Each is a slight improvement, but nothing spectacular.
So, why the perception?
The team's hitters will attest that it is simple: They are varying their approaches depending on the pitcher.
For example, when they faced Johan Santana April 28 in New York, the plan was to make him throw as many pitches as possible so that, even if he was brilliant, he could be brilliant for just a handful of innings. And it worked: He was out after 5 2/3 despite striking out seven and walking just three, giving up two home runs along the way.
In contrast, when they faced Aaron Harang May 29 in Cincinnati, they were aware that he usually pitches as if he has somewhere to be right after the game. Thus, they swung early and often and chased him a different way, with six runs and 10 hits over four innings. Zero walks.
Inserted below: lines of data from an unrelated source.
anteisopentadecanoyl-1-acylglycerol-3-phosphate O-acyltransferase | 1-anteisopentadecanoyl-sn-glycerol 3-phosphate (12-methyl-tetradecanoyl, anteiso-C15) + fa4coa,Anteiso-C15:0 CoA Anteisopentadecanoyl-CoA => CoA + H+ + 1,2-dianteisopentadecanoyl-sn-glycerol 3-phosphate (12-methyl-tetradecanoyl, anteiso-C15) | cytosol | 2.3.1.51 | CFSAN001632_RS19065 | -
anteisopentadecanoyl-phosphatidate cytidylyltransferase | CTP + H+ + 1,2-dianteisopentadecanoyl-sn-glycerol 3-phosphate (12-methyl-tetradecanoyl, anteiso-C15) => CDP-1,2-dianteisopentadecanoylglycerol (12-methyl-tetradecanoyl, anteiso-C15) + Diphosphate | cytosol | 2.7.7.41 | CFSAN001632_RS15640 or CFSAN001632_RS00245 | -
anteisopentadecanoyl-CDPdiacylglycerolsn-glycerol-3-phosphate 3-phosphatidyltransferase | CDP-1,2-dianteisopentadecanoylglycerol (12-methyl-tetradecanoyl, anteiso-C15) + Glycerol 3-phosphate => CMP + H+ + Phosphatidylglycerophosphate (12-methyl-tetradecanoyl, anteiso-C15) | cytosol | 2.7.8.5 | CFSAN001632_RS01740 or CFSAN001632_RS15635 | -
anteisopentadecanoyl-Phosphatidylglycerophosphate phosphohydrolase | H2O + Phosphatidylglycerophosphate (12-methyl-tetradecanoyl, anteiso-C15) => Phosphatidylglycerol (12-methyl-tetradecanoyl, anteiso-C15) + phosphate | cytosol | 3.1.3.27 | CFSAN001632_RS23915 or CFSAN001632_RS15150 | -
anteisopentadecanoyl-CDPdiacylglycerol-serine O-phosphatidyltransferase | CDP-1,2-dianteisopentadecanoylglycerol (12-methyl-tetradecanoyl, anteiso-C15) + L-serine => CMP + H+ + Phosphatidylserine (12-methyl-tetradecanoyl, anteiso-C15) | cytosol | 2.7.8.8 | CFSAN001632_RS11460 | -
anteisopentadecanoyl-phosphatidylserine decarboxylase | H+ + Phosphatidylserine (12-methyl-tetradecanoyl, anteiso-C15) => CO2 + Phosphatidylethanolamine (12-methyl-tetradecanoyl, anteiso-C15) | cytosol | 4.1.1.65 | CFSAN001632_RS13805 | -
anteisoheptadecanoyl-glycerol-3-phosphate O-acyltransferase | fa12coa,Anteiso-C17:0 CoA Anteisoheptadecanoyl-CoA + Glycerol 3-phosphate => 1-anteisoheptadecanoyl-sn-glycerol 3-phosphate (14-methyl-hexadecanoyl, anteiso-C17) + CoA | cytosol | 2.3.1.15 | CFSAN001632_RS04990 or (CFSAN001632_RS24935 and CFSAN001632_RS18885) | -
anteisoheptadecanoyl-1-acylglycerol-3-phosphate O-acyltransferase | 1-anteisoheptadecanoyl-sn-glycerol 3-phosphate (14-methyl-hexadecanoyl, anteiso-C17) + fa12coa,Anteiso-C17:0 CoA Anteisoheptadecanoyl-CoA => CoA + 1,2-dianteisoheptadecanoyl-sn-glycerol 3-phosphate (14-methyl-hexadecanoyl, anteiso-C17) | cytosol | 2.3.1.51 | CFSAN001632_RS19065 | -
anteisoheptadecanoyl-phosphatidate cytidylyltransferase | CTP + H+ + 1,2-dianteisoheptadecanoyl-sn-glycerol 3-phosphate (14-methyl-hexadecanoyl, anteiso-C17) => CDP-1,2-dianteisoheptadecanoylglycerol (14-methyl-hexadecanoyl, anteiso-C17) + Diphosphate | cytosol | 2.7.7.41 | CFSAN001632_RS00245 or CFSAN001632_RS15640 | -
anteisoheptadecanoyl-CDPdiacylglycerolsn-glycerol-3-phosphate 3-phosphatidyltransferase | CDP-1,2-dianteisoheptadecanoylglycerol (14-methyl-hexadecanoyl, anteiso-C17) + Glycerol 3-phosphate => CMP + H+ + Phosphatidylglycerophosphate (14-methyl-hexadecanoyl, anteiso-C17) | cytosol | 2.7.8.5 | CFSAN001632_RS15635 or CFSAN001632_RS01740 | -
[Siroheme biosynthesis, glutamyl-tRNA => siroheme (module M00846, complete in this genome)]
(1) L-Glutamyl-tRNA(Glu) <=> (S)-4-Amino-5-oxopentanoate. Reaction R04109 (Sare_0426), as in step 1 of module M00926.
(2) (S)-4-Amino-5-oxopentanoate <=> 5-Aminolevulinate. Reaction R02272 (Sare_0569, Sare_4520), as in step 2 of module M00926.
(3) 5-Aminolevulinate <=> Porphobilinogen. Reaction R00036 (Sare_0429), as in step 3 of module M00926.
(4) Porphobilinogen <=> Hydroxymethylbilane. Reaction R00084 (Sare_0427), as in step 4 of module M00926.
(5) Hydroxymethylbilane <=> Uroporphyrinogen III. Reaction R03165 (Sare_4262, Sare_0428), as in step 5 of module M00926.
(6) Uroporphyrinogen III <=> Precorrin 2. 2 S-Adenosyl-L-methionine + Uroporphyrinogen III <=> 2 S-Adenosyl-L-homocysteine + Precorrin 2 (R03194, EC 2.1.1.107). Catalysed by uroporphyrin-III C-methyltransferase / precorrin-2 dehydrogenase / sirohydrochlorin ferrochelatase: Sare_3920; uroporphyrinogen III methyltransferase / synthase: Sare_0428.
(7) Precorrin 2 <=> Sirohydrochlorin. Precorrin 2 + NAD+ <=> Sirohydrochlorin + NADH + H+ (R03947, EC 1.3.1.76). Catalysed by uroporphyrin-III C-methyltransferase / precorrin-2 dehydrogenase / sirohydrochlorin ferrochelatase: Sare_3920.
(8) Sirohydrochlorin <=> Siroheme. Siroheme + 2 H+ <=> Fe2+ + Sirohydrochlorin (R02864, EC 4.99.1.4). Catalysed by uroporphyrin-III C-methyltransferase / precorrin-2 dehydrogenase / sirohydrochlorin ferrochelatase: Sare_3920.

[UDP-MurNAc biosynthesis, Fru-6P => UDP-MurNAc (module M00995, complete in this genome)]
(1) D-Fructose 6-phosphate <=> D-Glucosamine 6-phosphate. L-Glutamine + D-Fructose 6-phosphate <=> L-Glutamate + D-Glucosamine 6-phosphate (R00768, EC 2.6.1.16). Catalysed by glutamine---fructose-6-phosphate transaminase (isomerizing): Sare_4088, Sare_4250.
(2) D-Glucosamine 6-phosphate <=> alpha-D-Glucosamine 1-phosphate. alpha-D-Glucosamine 1-phosphate <=> D-Glucosamine 6-phosphate (R02060, EC 5.4.2.10). Catalysed by phosphoglucosamine mutase: Sare_4252.
(3) alpha-D-Glucosamine 1-phosphate <=> N-Acetyl-alpha-D-glucosamine 1-phosphate. Acetyl-CoA + alpha-D-Glucosamine 1-phosphate <=> CoA + N-Acetyl-alpha-D-glucosamine 1-phosphate (R05332, EC 2.3.1.157). Catalysed by bifunctional UDP-N-acetylglucosamine pyrophosphorylase / glucosamine-1-phosphate N-acetyltransferase: Sare_0732.
(4) N-Acetyl-alpha-D-glucosamine 1-phosphate <=> UDP-N-acetyl-alpha-D-glucosamine. UTP + N-Acetyl-alpha-D-glucosamine 1-phosphate <=> Diphosphate + UDP-N-acetyl-alpha-D-glucosamine (R00416, EC 2.7.7.23). Catalysed by bifunctional UDP-N-acetylglucosamine pyrophosphorylase / glucosamine-1-phosphate N-acetyltransferase: Sare_0732.
(5) UDP-N-acetyl-alpha-D-glucosamine <=> UDP-N-acetyl-3-(1-carboxyvinyl)-D-glucosamine. Phosphoenolpyruvate + UDP-N-acetyl-alpha-D-glucosamine <=> UDP-N-acetyl-3-(1-carboxyvinyl)-D-glucosamine + Orthophosphate (R00660, EC 2.5.1.7). Catalysed by UDP-N-acetylglucosamine 1-carboxyvinyltransferase: Sare_3539, Sare_4007.
(6) UDP-N-acetyl-3-(1-carboxyvinyl)-D-glucosamine <=> UDP-N-acetylmuramate. UDP-N-acetylmuramate + NAD+ <=> UDP-N-acetyl-3-(1-carboxyvinyl)-D-glucosamine + NADH + H+ (R03191, EC 1.3.1.98). Catalysed by UDP-N-acetylmuramate dehydrogenase: Sare_0395. Alternatively: UDP-N-acetylmuramate + NADP+ <=> UDP-N-acetyl-3-(1-carboxyvinyl)-D-glucosamine + NADPH + H+ (R03192, EC 1.3.1.98). Catalysed by UDP-N-acetylmuramate dehydrogenase: Sare_0395.

[Threonine biosynthesis, aspartate => homoserine => threonine (module M00018, complete in this genome)]
(1) L-Aspartate <=> 4-Phospho-L-aspartate. Reaction R00480 (Sare_0265), as in step 1 of module M00016.
(2) 4-Phospho-L-aspartate <=> L-Aspartate 4-semialdehyde. Reaction R02291 (Sare_0266, Sare_3946), as in step 2 of module M00016.
(3) L-Aspartate 4-semialdehyde <=> L-Homoserine. L-Homoserine + NAD+ <=> L-Aspartate 4-semialdehyde + NADH + H+ (R01773, EC 1.1.1.3). Catalysed by homoserine dehydrogenase: Sare_4033. Alternatively: L-Homoserine + NADP+ <=> L-Aspartate 4-semialdehyde + NADPH + H+ (R01775, EC 1.1.1.3). Catalysed by homoserine dehydrogenase: Sare_4033.
(4) L-Homoserine <=> O-Phospho-L-homoserine. ATP + L-Homoserine <=> ADP + O-Phospho-L-homoserine (R01771, EC 2.7.1.39). Catalysed by homoserine kinase: Sare_4029; homoserine kinase type II: Sare_2990.
(5) O-Phospho-L-homoserine <=> L-Threonine. O-Phospho-L-homoserine + H2O <=> L-Threonine + Orthophosphate (R01466, EC 4.2.3.1). Catalysed by threonine synthase: Sare_0305, Sare_4032.

[Lycopene biosynthesis, geranylgeranyl-PP => lycopene (module M00097, complete in this genome)]
(1) Geranylgeranyl diphosphate <=> Prephytoene diphosphate. 2 Geranylgeranyl diphosphate <=> Diphosphate + Prephytoene diphosphate (R02065, EC 2.5.1.32). Catalysed by 15-cis-phytoene synthase: Sare_4931.
(2) Prephytoene diphosphate <=> 15-cis-Phytoene. Prephytoene diphosphate <=> Diphosphate + 15-cis-Phytoene (R04218, EC 2.5.1.32). Catalysed by 15-cis-phytoene synthase: Sare_4931.
(3) 15-cis-Phytoene <=> 15,9'-dicis-Phytofluene. Reaction R09653. No gene of this genome is placed on this step.
(4) 15,9'-dicis-Phytofluene <=> 9,15,9'-tricis-zeta-Carotene. Reaction R09654. No gene of this genome is placed on this step.
(5) 9,15,9'-tricis-zeta-Carotene <=> 9,9'-dicis-zeta-Carotene. Reaction R09655. No gene of this genome is placed on this step.
(6) 9,9'-dicis-zeta-Carotene <=> 7,9,9'-tricis-Neurosporene. Reaction R09656. No gene of this genome is placed on this step.
(7) 7,9,9'-tricis-Neurosporene <=> 7,9,7',9'-tetracis-Lycopene. Reaction R09658. No gene of this genome is placed on this step.
(8) 7,9,7',9'-tetracis-Lycopene <=> Lycopene. Reaction R07512. No gene of this genome is placed on this step.
(9) From the product of step 2: 15-cis-Phytoene <=> all-trans-Phytofluene. 15-cis-Phytoene + Acceptor <=> all-trans-Phytofluene + Reduced acceptor (R09692, EC 1.3.99.28, 1.3.99.29, 1.3.99.31). Catalysed by phytoene desaturase: Sare_4929.
(10) all-trans-Phytofluene <=> all-trans-zeta-Carotene. all-trans-Phytofluene + Acceptor <=> all-trans-zeta-Carotene + Reduced acceptor (R04787, EC 1.3.99.28, 1.3.99.29, 1.3.99.31). Catalysed by phytoene desaturase: Sare_4929.
(11) all-trans-zeta-Carotene <=> all-trans-Neurosporene. all-trans-zeta-Carotene + Reduced acceptor + Oxygen <=> all-trans-Neurosporene + 2 H2O + Acceptor (R04798, EC 1.3.99.26, 1.3.99.28, 1.3.99.31). Catalysed by phytoene desaturase: Sare_4929.
(12) all-trans-Neurosporene <=> Lycopene. all-trans-Neurosporene + Reduced acceptor + Oxygen <=> Lycopene + Acceptor + 2 H2O (R04800, EC 1.3.99.26, 1.3.99.31). Catalysed by phytoene desaturase: Sare_4929.

[Pyrimidine deoxyribonucleotide biosynthesis, UDP => dTTP (module M00938, complete in this genome)]
(1) UDP <=> dUDP. Reaction R02018 (Sare_1411, Sare_4877, Sare_4876), as in step 7 of module M00053.
(2) dUDP <=> dUTP. Reaction R02331 (Sare_3868), as in step 8 of module M00053.
(3) dUTP <=> dUMP. dUTP + H2O <=> dUMP + Diphosphate (R02100, EC 3.6.1.23). Catalysed by dUTP diphosphatase: Sare_1446.
(4) dUMP <=> dTMP. 5,10-Methylenetetrahydrofolate + dUMP + NADPH + H+ <=> Tetrahydrofolate + dTMP + NADP+ (R06613, EC 2.1.1.148). Catalysed by thymidylate synthase (FAD): Sare_1346.
(5) dTMP <=> dTDP. ATP + dTMP <=> ADP + dTDP (R02094, EC 2.7.4.9). Catalysed by dTMP kinase: Sare_1957, Sare_3961, Sare_4404.
(6) dTDP <=> dTTP. ATP + dTDP <=> ADP + dTTP (R02093, EC 2.7.4.6). Catalysed by nucleoside-diphosphate kinase: Sare_3868.

[Adenine ribonucleotide degradation, AMP => Urate (module M00958, complete in this genome)]
(1) AMP <=> IMP. Reaction R00181. No gene of this genome is placed on this step.
(2) IMP <=> Inosine. IMP + H2O <=> Inosine + Orthophosphate (R01126, EC 3.1.3.5). Catalysed by 5'-nucleotidase: Sare_0268; 5'-nucleotidase: Sare_3248.
(3) From the substrate of step 1: AMP <=> Adenosine. AMP + H2O <=> Adenosine + Orthophosphate (R00183, EC 3.1.3.5). Catalysed by 5'-nucleotidase: Sare_0268; 5'-nucleotidase: Sare_3248.
(4) Adenosine <=> Inosine. Adenosine + H2O <=> Inosine + Ammonia (R01560, EC 3.5.4.4). Catalysed by adenosine deaminase: Sare_0759.
(5) Inosine <=> Hypoxanthine. Inosine + Orthophosphate <=> Hypoxanthine + alpha-D-Ribose 1-phosphate (R01863, EC 2.4.2.1). Catalysed by purine-nucleoside phosphorylase: Sare_0231.
(6) Hypoxanthine <=> Xanthine. Hypoxanthine + NAD+ + H2O <=> Xanthine + NADH + H+ (R01768, EC 1.17.1.4). Catalysed by xanthine dehydrogenase YagR molybdenum-binding subunit: Sare_0201; xanthine dehydrogenase YagS FAD-binding subunit: Sare_0202; xanthine dehydrogenase YagT iron-sulfur-binding subunit: Sare_0203.
(7) Xanthine <=> Urate. Xanthine + NAD+ + H2O <=> Urate + NADH + H+ (R02103, EC 1.17.1.4). Catalysed by xanthine dehydrogenase YagR molybdenum-binding subunit: Sare_0201; xanthine dehydrogenase YagS FAD-binding subunit: Sare_0202; xanthine dehydrogenase YagT iron-sulfur-binding subunit: Sare_0203.

[Menaquinone biosynthesis, futalosine pathway (module M00930, complete in this genome)]
(1) Chorismate <=> 3-[(1-Carboxyvinyl)oxy]benzoate. Chorismate <=> 3-[(1-Carboxyvinyl)oxy]benzoate + H2O (R10666, EC 4.2.1.151). Catalysed by chorismate dehydratase: Sare_4475.
(2) 3-[(1-Carboxyvinyl)oxy]benzoate <=> 6-Amino-6-deoxyfutalosine. S-Adenosyl-L-methionine + 3-[(1-Carboxyvinyl)oxy]benzoate + H2O <=> 6-Amino-6-deoxyfutalosine + L-Methionine + HCO3- (R10667, EC 2.5.1.120). Catalysed by aminodeoxyfutalosine synthase: Sare_4505.
(3) 6-Amino-6-deoxyfutalosine <=> Futalosine. 6-Amino-6-deoxyfutalosine + H2O <=> Futalosine + Ammonia (R10695, EC 3.5.4.40). Catalysed by aminodeoxyfutalosine deaminase: Sare_1766.
(4) Futalosine <=> Dehypoxanthine futalosine. Futalosine + H2O <=> Dehypoxanthine futalosine + Hypoxanthine (R08587, EC 3.2.2.26). Catalysed by futalosine hydrolase: Sare_0500.
(5) Dehypoxanthine futalosine <=> Cyclic dehypoxanthine futalosine. Dehypoxanthine futalosine + S-Adenosyl-L-methionine <=> Cyclic dehypoxanthine futalosine + 5'-Deoxyadenosine + L-Methionine (R08588, EC 1.21.98.1). Catalysed by cyclic dehypoxanthinyl futalosine synthase: Sare_4467.
(6) Cyclic dehypoxanthine futalosine <=> 1,4-Dihydroxy-6-naphthoate. Cyclic dehypoxanthine futalosine <=> 1,4-Dihydroxy-6-naphthoate + Glycerone (R08589, EC 4.1.99.29). Catalysed by 5,8-dihydroxy-2-naphthoate synthase: Sare_4337.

"You have to react, to an extent, to the pitcher you're facing," hitting coach Don Long said.
Bay ranks eighth in the league in pitches seen at 4.23, and McLouth is 16th at 4.08.
Not so tough
Ryan Doumit might have sounded pretty tough Monday when he stated after that heated victory against Arizona, "We let 'em know we weren't going to be pushed around in our own house."
He probably looked even tougher when he was the first out of the Pirates' dugout to support Doug Mientkiewicz.
But a glimpse back at another bench-clearing incident from his past shows another side:
If was four years ago, and Doumit was with Class AA Altoona when the Curve and New Britain had a spat that brought everyone onto the field. Doumit, big and burly even then, made a beeline for the biggest guy on the other team -- 6-foot-5, 240-pound pitcher Jon Pridie -- and tackled him to the ground.
When Pridie tried to battle back, Doumit, aware that Pridie was unable to pitch because of a shoulder issue, told him quietly: "Dude, stay down. You're injured. Make it look like we're fighting."
So, they did.
Today, Pridie, who would have career-ending surgery on that shoulder, is part of the Sosnick-Cobbe Sports agency that represents Doumit.